The real shame is that since then, young people really haven’t experienced what a real TV talk show is like, or should be like! Sure, there’s still Oprah, and many local TV talk shows in the traditional vein, but Oprah is viewed as Oprah-ish, a common synonym for ‘preachy”. Local talk shows simply aren’t high profile enough for most audiences to be aware of and PBS and its affiliated stations, except to hardcore followers, is unfortunately seen as “boring” to the masses.

Sensationalism in the form of family confrontations, lurid happenings such as cheating spouses, battling ex’s, DNA tests to determine parenthood, physical and sexual abuse, incest, drug abuse, and the list goes on, today passes for “entertainment”.

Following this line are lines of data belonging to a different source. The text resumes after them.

MYBBP1A, TMEM132A, PRKRA, ARID2, EPOR, GRM2, RASA1, GLT1D1, TEX2, MTARC2, CH25H, KASH5, VAMP1, HBS1L, TTYH1, GPCPD1, KPNA5, TMEM147, MIB1, ACP6, ZNF865, DDX60L, FKBP3, DRG2, DPYSL3,
ETNK2, GATA3, SMTNL2, ANO3, EIF3H, TLCD4-RWDD3, FANCM, USP12, XPC, PTEN, RNF215, HSD11B2, SLC12A4, OGDHL, TAGLN2, NEGR1, TTC17, ANG, MX2, ZNF816, DCTN5, GJA3, ATP5MC2, SGCB, AP3S1,
WNT9B, NEBL, VPS18, PRCP, UNC79, LSG1, ERCC4, DDB1, CASTOR3P, CEP55, MRPS2, USF2, EDEM1, HOXA1, SEMA3D, XXYLT1, NPLOC4, DLK2, SETD4, NECTIN1, PRKAG1, AIFM3, ZNF34, VWA3B, PRLH,
TMEM121, UNC119B, RRP8, RSPO1, LRAT, PLD6, POLK, KHK, RPL18, DERL2, CALD1, RIN2, AGAP3, FGF18, IL13RA1, UBE2M, ATP5MK, ABCE1, HEATR5B, KIF9, NUP155, ADRM1, FHOD1, CENPS, RIT1,
TOP2A, POLR1D, UXT, PIP4K2B, ZNF664, CRLS1, SCARF1, SEMA4B, GRIK4, SGPL1, RPL29, YJU2, BECN1, ZNF37A, ZNF383, SYBU, CDKN1C, MMAB, MSI1, P2RY6, ZNF540, ADCY3, LDAF1, RAB24, MARCHF2,
ZNF185, TSPAN9, PTPN2, POFUT3, HPCAL1, APEH, PRDM15, TXN, ADAP2, WBP2, ZNF782, ODAD3, YIPF1, RELA, LATS2, CHD7, TIGD6, CDAN1, MYD88, ALDH7A1, PHC1, YIPF3, BTBD7, MTMR4, GNAS,
SAP30L, KRTCAP3, IGSF9, SLC48A1, CDKN2A, TCOF1, SOAT2, TDG, DPYSL4, PCDH1, SLAIN1, MRPL18, ITGA3, CYB5R4, BACE1, CYB5A, FSTL3, NOMO2, INSIG2, TRMT61B, ABHD12B, RASGRP1, ARHGEF2, GTF2IRD1, ORMDL3,
PSMD9, ABITRAM, ATPSCKMT, HDAC3, PHLDA2, SOX7, RABL2B, FLT4, SART1, NEK8, SLC71A1, ZNF444, ZBED5, TGFA, POFUT4, SRSF1, REC8, MCOLN1, TEAD2, ITPRIPL1, LMLN, ARHGAP32, VRK2, CEACAM19, REEP1,
CRBN, SMURF2, ARHGEF40, IFT122, NDUFB9, TMEM101, TMEM106A, SAR1B, NBN, NCK1, KLHL26, PILRB, ARL2BP, NCOR2, DUSP11, CUL3, REXO5, PHF21A, GPALPP1, RUVBL1, GCSH, PSTK, IL1R1, S100A10, THRA,
SPHK2, CNIH3, ABCC11, UNC80, ABHD12, PPP3CA, GALNT7, CSRP1, ZNF16, GNB1, SULT1A1, GNB5, MTMR9, SLC25A16, TKT, NUTF2, TMEM272, WDR45B, TNFRSF6B, TTLL13, ANXA11, DTYMK, SRSF8, TXN2, KRT16,
RUSF1, RALYL, HDAC7, TCF25, B3GNT5, SLC25A20, RUMY2, FAM47E, TSPAN12, CENPL, NCAPG, EFCAB12, KAT8, ASPSCR1, MTHFR, TMEM33, SERBP1, TCF7L1, GPR137, SPRED1, CADM4, SMS, TMEM39A, DNAJB4, CCDC43,
KIAA1210, CTC1, KLHDC9, KLRG2, RPP21, PHACTR4, AAAS, NINJ1, ZSCAN25, ATXN7L3B, GATD1, MFN2, IDH1, ACER3, COQ9, EIF1, COMMD6, UQCC6, SULF2, RBM28, DPF2, MSL1, PNKP, ALPG, TCP1,
MOSMO, BHMT, TWNK, CARINH, ABCG1, PRKCH, LIM2, KIF15, SPIN2B, INTS12, SYNRG, PEX3, HUWE1, ZFR, C1QC, NAALADL2, CRIP2, RPL35, PIANP, NIPSNAP2, ABCC8, SYNM, MRPS16, ARL6IP1, APOO,
C6orf52, PIGT, ZSCAN31, OST4, TRAF7, STARD8, ASB7, RHBDD2, LIN37, ESAM, SIL1, ATP6V1B2, NPC1, TTF2, AKAP19, TMEM222, NXF1, MARK1, MAPKBP1, CCNF, MED20, ACVR1C, CDK5RAP1, APP, ADAM15,
GSX1, ZBTB7C, INPP5E, CLN3, TMEM74, LONP1, RRP12, PAPSS2, HNRNPU, KLHL12, ADCK5, SLC36A4, FZD1, SLC3A2, ULK1, TMPRSS2, TCF3, THEM4, PSMG1, YPEL1, RIMKLA, NDUFS7, TBC1D13, LDLR, ISCU,
PDCD10, PSMA4, SCO1, FUS, ALPI, RPL9, SCOC, SPPL3, TSSC4, HRAS, ATAD2, ATP4B, COL13A1, TM7SF3, TP53INP1, GLE1, BMP2K, IER5L, RBSN, TMEM35B, CCDC34, C2orf81, PWWP3A, MORN5, KCNQ3,
LCK, DCAF5, SERPINH1, COPS5, CAPRIN1, TPPP3, CKS1B, KYAT3, TTPAL, SERPINB6, FASTKD3, GGNBP2, KMT2E, CDC14B, AMER3, CMTR1, IL11, DDB2, OCRL, GNPAT, RPS6KA3, GTF3C5, TFAP2A, NDUFA13, CDR2,
PIGO, ZNF207, SLC25A30, MED16, PCGF3, MRPS17, UBE2K, GEMIN7, CSPP1, SOWAHD, SERINC3, PROM1, DHDDS, PPP6R1, FAM53A, ATP10A, MRGPRF, PPP2R5D, ZNF133, MICAL3, MYL12A, B3GAT3, MIX23, DNAAF4, ZCCHC7,
MLXIPL, ANKRD30BL, ZNF638, SLC25A5, SLC12A9, ACOT11, TBC1D9B, STK25, PSD3, RCAN3, EPS8L2, TMEM175, CISD2, NR5A1, PALB2, NRDC, BEST1, GTF2H4, FOSB, DCDC2C, HMGCL, CSMD2, EPB41L1, P2RX5, FBXO41,
CAPN12, TADA3, C1orf52, THUMPD3, ANXA2, TMEM234, UTP20, DNAH1, TEX14, POLE3, CARMIL2, MFRP, DRC10, MGRN1, ARHGDIA, RBMS1, ENTPD6, SPATA20, EXD2, HIC1, FAM222A, SSH2, SPATS2L, ATG9A, UTP15,
TXNDC12, NXT1, DKC1, GPSM1, SDHC, TXNDC5, KLC4, RBM33, NAA38, USE1, CBLC, ARID1B, MYADM, RTN1, BCL9, MRPS6, STK32C, BNIP1, FHL2, SPAG4, PARP6, RNF44, JUNB, PTPN14, SYDE1,
OSBPL2, TIMM23B, PPP1R13L, ERBIN, ZFHX2, FBXL17, SPTBN1, ANKDD1B, TMEM106C, PLEKHA4, TMX2, GINS1, C17orf107, GAL3ST1, KCNH6, RALY, C11orf68, ARRDC1, ELN, ISLR2, SHOX2, PTCD1, EPHA2, IGHE, CRYGN,
CENPU, SPAG7, KAT2A, RMND5B, SHROOM4, DVL3, GTF3C1, TNFSF12, PRDM16, CCNP, BRCA2, C3orf38, PAM, YTHDC2, LDHAL6A, AMDHD2, FANCL, ESPNL, TXLNA, SLC60A1, GPR78, DAB2IP, EHD2, TMEM91, TUBA1B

Of course, what it all comes down to is money. As long as audiences support the sponsors of these shows, they will continue in the same vein. Jerry Springer himself admits that his show is tacky and tasteless, not to mention FAKE a lot of the time, but he rakes in millions upon millions doing it. Strangely, Jerrry Springer is a very intelligent person and entrepreneur. If you ever listened to his once-syndicated radio show, it was everything his TV show is not; insightful, tasteful and dealing with important issues. The way of the world is that people love making money and as long as a TV show does this, it will continue to be produced.

What I will never understand is how people like Springer, already a multi-millionaire many times over, continue to pollute the airwaves with this stuff. He, and many others argue “freedom of speech’ and they are right. I wouldn’t want shows like this to be forced off the air. But wouldn’t it be great if audiences refused to accept this as entertainment or better yet, if the producers simply thought a little bit more about their affect on society rather than further filling their own already stuffed pockets?